§ Your task:
Write the entries out exactly, with the final line being the one containing "Source: Rummagene, which".

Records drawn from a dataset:
Paper: PMC7417788 (part 1 of 7)
Source: Rummagene, which extracts columns of genes from supplementary tables. Genes are given as human symbols even where the study used another organism, and not in the table's order.

Column: 13238_2020_762_MOESM2_ESM.xls-Supplementary_Table_2-Supplementary_Table_2_CyTOF_antibodies
Caption: Supplementary material 2 (XLS 3266 kb)
Genes (19): IL3RA, CD14, CCR7, CCR4, NCAM1, CXCR3, CXCR5, KLRB1, CD38, CD19, PTPRC, ITGAX, CD4, IL7R, CCR6, CD27, B3GAT1, CD8A, PTGDR2

Column: 13238_2020_762_MOESM2_ESM.xls-Supplementary_Table_4A-Unnamed_1
Caption: Supplementary material 2 (XLS 3266 kb)
Genes (914): EPC1, STK4, ATM, RNASET2, ITGB7, MSC, NDUFB7, IL6ST, NOG, SELENOW, TNFRSF1B, G3BP1, ZRANB2, NSF, MYLIP, DGKD, AIF1, CAND1, INO80E, UHMK1, PAQR8, KDELR1, KRTCAP2, NAA16, ZNF397, ENOSF1, NKTR, CCAR1, CCL5, MT1E, PLSCR3, CSNK2B, NOL7, UQCRC1, ERGIC2, LY6E, PRSS23, IDH2, TNFRSF4, XPO1, NAA10, PRKCA, DCAF8, ZC3HAV1, ALDOA, SLC25A36, GZMB, CD58, EMC4, TAF15, NEMF, GNG5, KMT2A, JUNB, MLXIP, ZNF683, GSTM1, SLC60A2, MRPL37, DCTN2, CYBC1, SH2D2A, ISCU, EFHD2, HSP90AB1, RALGAPA1, PKN2, FOS, CELF2, TMEM106B, HBB, REEP5, PSIP1, WASHC4, IFITM3, LDHA, CPNE3, PAG1, MED15, SSH2, CORO1B, RIC1, HLA-DQB1, DYNLRB1, PHF20L1, CHD1, PIM2, TBX21, NT5E, PCBP2, PPM1B, BIN2, WDR83OS, ZFC3H1, NINJ2, PPP1R18, CLPP, S100A10, JPT1, LMO7, HLA-DRB1, AMZ2, LGALS9, MEF2A, P4HB, AUP1, TGFBR2, NR2F6, UPP1, SENP7, RNF7, SPG7, PRKD3, MYDGF, ATP5F1D, PUM2, ABO, SENP6, CUL5, DDX3Y, ARL6IP5, NFKBIA, ITSN2, SMIM12, ANKRD44, LTN1, PPM1K, UTY, GRAMD1A, ZNF426, FAS, DRC8, SMDT1, SSR4, CDC40, IGFBP3, PIM3, PLAAT4, EML4, CD70, ARPC3, PDCD5, FLNB, TTC24, FUS, PRRC2C, CUX1, ARL6IP4, GZMA, ZFAND4, COX5A, ZNF493, TCF12, MTR, H1-4, SSR2, ARPC1B, HLA-DRB5, RCC1, HIF1A, PLCL1, PLP2, ELF1, CD248, GLIPR2, GSTP1, USP15, FBXL8, COXFA4, NOSIP, XCL1, GLUL, NUP43, BPTF, H2AZ1, BCL9L, N4BP2L2, ANXA5, DDIT4, CAMK1D, NIPBL, MAML2, CAPN2, GNLY, BTG1, NCOA3, MAP1LC3B, MRPS12, TNFRSF14, UTP23, RAC2, RBM25, PRAG1, ERCC6L2, ARGLU1, AK5, PDK1, OGA, COX8A, RNMT, SEMA4D, SELPLG, TBCK, CYB5R3, PLAC8, UBE2I, ARID1B, PDIA3, CCNL1, CEP350, RGCC, LSP1, NME2, SEC11C, HLA-DPA1, GTF3A, ARID5B, CDK17, ZBTB20, DYNLT2, CD63, AFF4, RAB3GAP1, VOPP1, CDKN2D, SERTAD2, SUPT4H1, MBNL1, ISG15, ZFP14, CHMP2A, EDF1, SDF4, RNF167, PPIB, NAP1L1, SDHB, CES1, PPP4R3B, RNPC3, SCAND1, WSB1, PARK7, PGAM1, ZNF10, PUS7L, MAN2B1, GSTK1, CASP1, SULT1B1, PCBP1, MEI1, MT1G, LAIR2, PSMC1, BUD31, UTS2, TTC3, TRIM44, GPI, GZMH, MYO1G, DENND2D, MDH2, CXCR4, MICU3, PNRC1, OXA1L, HERPUD1, BCLAF1, LCLAT1, NDUFAB1, HAX1, ZYX, FCRL6, BTLA, CENPV, CD3G, KLF2, B4GALT1, CCL3, ISG20, CD99, GBP5, NUDT2, ARF5, DHX36, RASSF3, NDUFA6, NSD1, ATRX, MGST3, GNG2, GSDMD, PPP1R2, FRYL, AKTIP, PCBD1, HNRNPD, CDKN2A, GIMAP2, ABT1, LUC7L3, REV3L, MPST, ATP6V0B, BLVRA, HBA1, MRPL54, STT3B, MRPL43, CDK13, CAMK4, TMEM41B, PTMS, S100B, CHD3, CSTB, PRR13, DOCK10, TAF7, CASP4, ADGRG1, SF3B4, WNK1, DDOST, NCF4, MRPL41, CD74, NUCKS1, ZNF302, EIF4A2, HLA-DQA2, XCL2, ACTN4, CLU, MYD88, PKM, CNST, TRABD2A, LAG3, CD79A, FAM13A, TGOLN2, MYOM2, LDOC1, JAK1, NOC3L, TTC14, TRADD, PRPF38B, SET, TMIGD2, MRPL10, PHF3, CBL, VIM, EPB41, CCR4, ACTN1, C12orf75, HSPH1, ADGRE5, NDUFV2, CERS6, PSMA7, MAP3K2, APRT, NRIP1, PTGER2, NBPF26, SUB1, PCSK5, ANXA11, ASH1L, OVCA2, CR2, NUCB1, UBXN4, COMTD1, YBEY, TNFAIP3, NCBP2AS2, HNRNPH1, HIGD1A, GPR15, SNRPB, CST7, TRIM56, YWHAQ, FOSB, SIGIRR, IER2, SIVA1, TNRC6B, ELOVL5, CMPK1, ZNF75A, TRNT1, SERINC5, PBXIP1, ARF1, PSME1, PHYKPL, TAGLN2, SLC16A10, PSMC3, KRIT1, UBE2J2, CDK12, DOK2, CAPG, ERN1, GTF3C6, TTC19, PYCARD, FGFBP2, NSUN6, ARFGEF1, APH1A, LUC7L2, ATP5PD, SRRM1, RBL2, HLA-DPB1, CMC1, RASGRP1, RPRD1A, CRLF3, PURA, KRAS, SLFN5, NHERF1, TRA2A, MYL12B, PXN, LRRN3, AAK1, TRAPPC1, APMAP, STAG2, NDUFC2, NDFIP1, SLC16A7, MXRA8, HELB, CISH, IPCEF1, PSME2, TEX264, GLG1, FLT3LG, CALR, CD164, EMD, OPTN, SLC39A10, KIF9, TRAF3IP3, CSRP1, IL17RA, ARIH1, VPS28, PPP1CA, IRF1, REG4, BAZ1B, TMEM165, APOBEC3G, HOPX, EDEM3, CHORDC1, UFL1, SCAF11, SRSF1, TMC8, UBE2V1, PRDM1, TASOR2, PCF11, TNKS2, NPDC1, ACAP2, HNRNPU, OTUB1, HSD17B12, TXK, USP9Y, METAP1D, TMEM123, TMEM179B, ADAM8, STX17, PLAAT3, CCNH, DBI, STK17A, MSL3, CXCR3, TMEM131L, UBXN1, NBEAL1, GATAD1, PNISR, UBE2E2, RAB9A, MYO1F, SHPRH, SRRM2, DNAJC15, RC3H1, GPATCH8, F2R, HLA-DMA, SERPINB9, CARD16, PRF1, ZNF638, CCL3L1, NPAT, AURKAIP1, CHD6, LYZ, CLEC11A, KDM2A, NIBAN1, SF3B1, RNF144A, NREP, KANSL1, S100A11, HERC1, SLC7A6, PTPRK, IL10RA, SRGN, HNRNPLL, SEC22B, SOCS1, MAP4K1, PCM1, CHD2, TMEM219, LMNA, UFD1, FLNA, COMMD4, SLC38A1, RESF1, JAKMIP1, ALOX5AP, PSMC5, MVP, OXNAD1, RABAC1, URM1, NFATC2IP, DSTN, HSF1, PIM1, JMJD1C, ZNF609, RPAP2, IFITM2, RALGPS2, TNIK, GPR171, DDX42, ERP29, SLC4A10, TNIP1, KHDRBS1, SRSF2, SH3BGRL3, RAN, SAP18, RSRP1, ARRB2, LBH, CNOT4, INPP4A, CCDC107, GUK1, PFKL, NRCAM, AKAP9, PSMF1, KDM5D, SESN1, SELL, ARHGAP15, CCL4L2, FAM107B, OGT, PLCB1, CTSA, BBLN, CD96, STK26, DUSP1, PSMB8, ADD3, ZNF141, CAPN7, BCL2L1, GZMK, SLC3A2, ARHGEF9, ARID1A, TUBA1C, LARS1, GLIPR1, KDM5A, ATAD1, COPE, WAS, BRAF, GATA3, CCR7, CTSC, PSMB9, ITFG2, CRTAM, PAXX, PRELID1, FNBP4, PSMD8, WDR36, EIF3G, PPP1R15A, PFDN1, SRP14, DUSP2, AHNAK, FBLN2, RETREG1, IFI27L2, FCGR3A, POGZ, DPYD, PHF14, NFAT5, HBA2, SEPTIN6, PRMT3, HLA-DRA, PTTG1, SNX17, TENT5C, APPBP2, DEMA1, LGALS3, C1orf21, STK17B, RHBDD2, FOXP1, TLE4, SNX9, RNF187, HIGD2A, BIN1, PPP1R3E, ROBO1, GAPDH, CLEC2D, UPF2, SRSF11, COX6A1, LGALS1, ATP6V0C, C11orf98, BRK1, UBE2L6, ABLIM1, TCF7, ACTR2, TIGIT, RICTOR, ZMAT1, DNMT3A, CAPN1, PRPF8, RAPGEF6, HLA-G, SHISA5, S100A8, ITGB1, NDUFA12, MAPK1IP1L, PIAS1, EIF4H, BCL11B, SFPQ, IL32, GADD45GIP1, SYNGR2, GCC2, STX16, TUT4, C19orf53, R3HDM2, MALT1, ANXA1, RALY, PRDM2, RHOG, CLIC1, PRDX1, WBP2, SLC12A6, CREBZF, CHCHD2, ARPC5, NKG7, PTPRC, GABARAP, NBPF20, KXD1, DYNLT1, THUMPD1, TIA1, SNRPC, PRMT2, ATP6V1F, SUZ12, TTN, EIF3E, SSNA1, TRMT13, SECISBP2, SLC75A1, PIN1, TNRC6C, CLDND1, PI16, ANKRD17, SMCHD1, LENG8, HMGB2, SCML1, RBM39, PDE7A, CCL4, RBM8A, CD2, LRPAP1, CDC37, PSMB6, IL2RB, SELENOK, CD5, NUCB2, FAM117B, SLC38A2, S100A9, PRKACB, NDUFB9, EMP3, SURF4, ADRM1, PSMB10, PSMB1, TCF25, PDLIM1, DENND4C, ETS1, UFC1, GMCL1, TCIRG1, MT1X, ZFY, EZR, ANXA2, CELF1, RUNX1, HLA-DQA1, TNFRSF18, SPEN, FXYD5, TXN, RBCK1, SF3A2, CRIP1, S100A4, ARHGDIA, LRP10, DEFA3, TPI1, RER1, SLC25A45, JAML, ZNHIT1, RASA2, CREB1, SOD1, DGCR6L, NUAK2, ARID4B, NFKBIZ, PDE3B, SMG1, NELL2, TMEM168, SETD5, APOBEC3H, RELA, DIP2A, GET3, NIN, LIME1, BSG, LMBR1, PDIA6, RNPEPL1, RNASEK, PTPRCAP, COX5B, MCRIP1, KPNB1, DNAJB14, SERPINE2, KMT2C, SRI, CDK2AP2, TUFM, PAK1, ADAMTS10, ZBTB11, TIMP1, LEF1, BACH2, TMEM263, SYT11, RCAN3, NUP58, PPDPF, EIF1AY, ITGB2, FNTA, NDUFB4, MYL6, CD69, SAP30BP, GPBP1, S100A6, PPP2R5E, MRPS34, MON2, MDM4, TSPO, TMEM160, MAP3K8, YIPF4, IKZF1, HSP90AA1, FBXW5, NBPF19, ARPC5L, NDUFB10, THOC2, ICAM3, PCMTD1, XRN1, SHKBP1, TALDO1, DHRS7, ESCO1, CEBPD, IL7R, DICER1, APBA2, RBM26, ANXA4, CRIP2, ABHD14B, DPP7, SOX4, DDX17, ZMYM2, SOCS3, TGS1, ITGA6, YTHDC1, DIP2B, SMARCC1, MARCKSL1, UCP2, SRA1, TBCB, RIPOR2, LNPEP, UBE3A, SNRK, LYAR, VPS13A, ITGB1BP1, ZFP36, SATB1, ZNF292, MMP28, SPSB3, MRPL34, RILPL2, JUN, BATF, MYCBP2, SEC61B, CHD7, RIF1, ZSCAN18, ZBP1, MAP3K4, RELCH, TC2N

§ Task output:
Paper: PMC7417788 (part 1 of 7)
Source: Rummagene, which extracts columns of genes from supplementary tables. Genes are given as human symbols even where the study used another organism, and not in the table's order.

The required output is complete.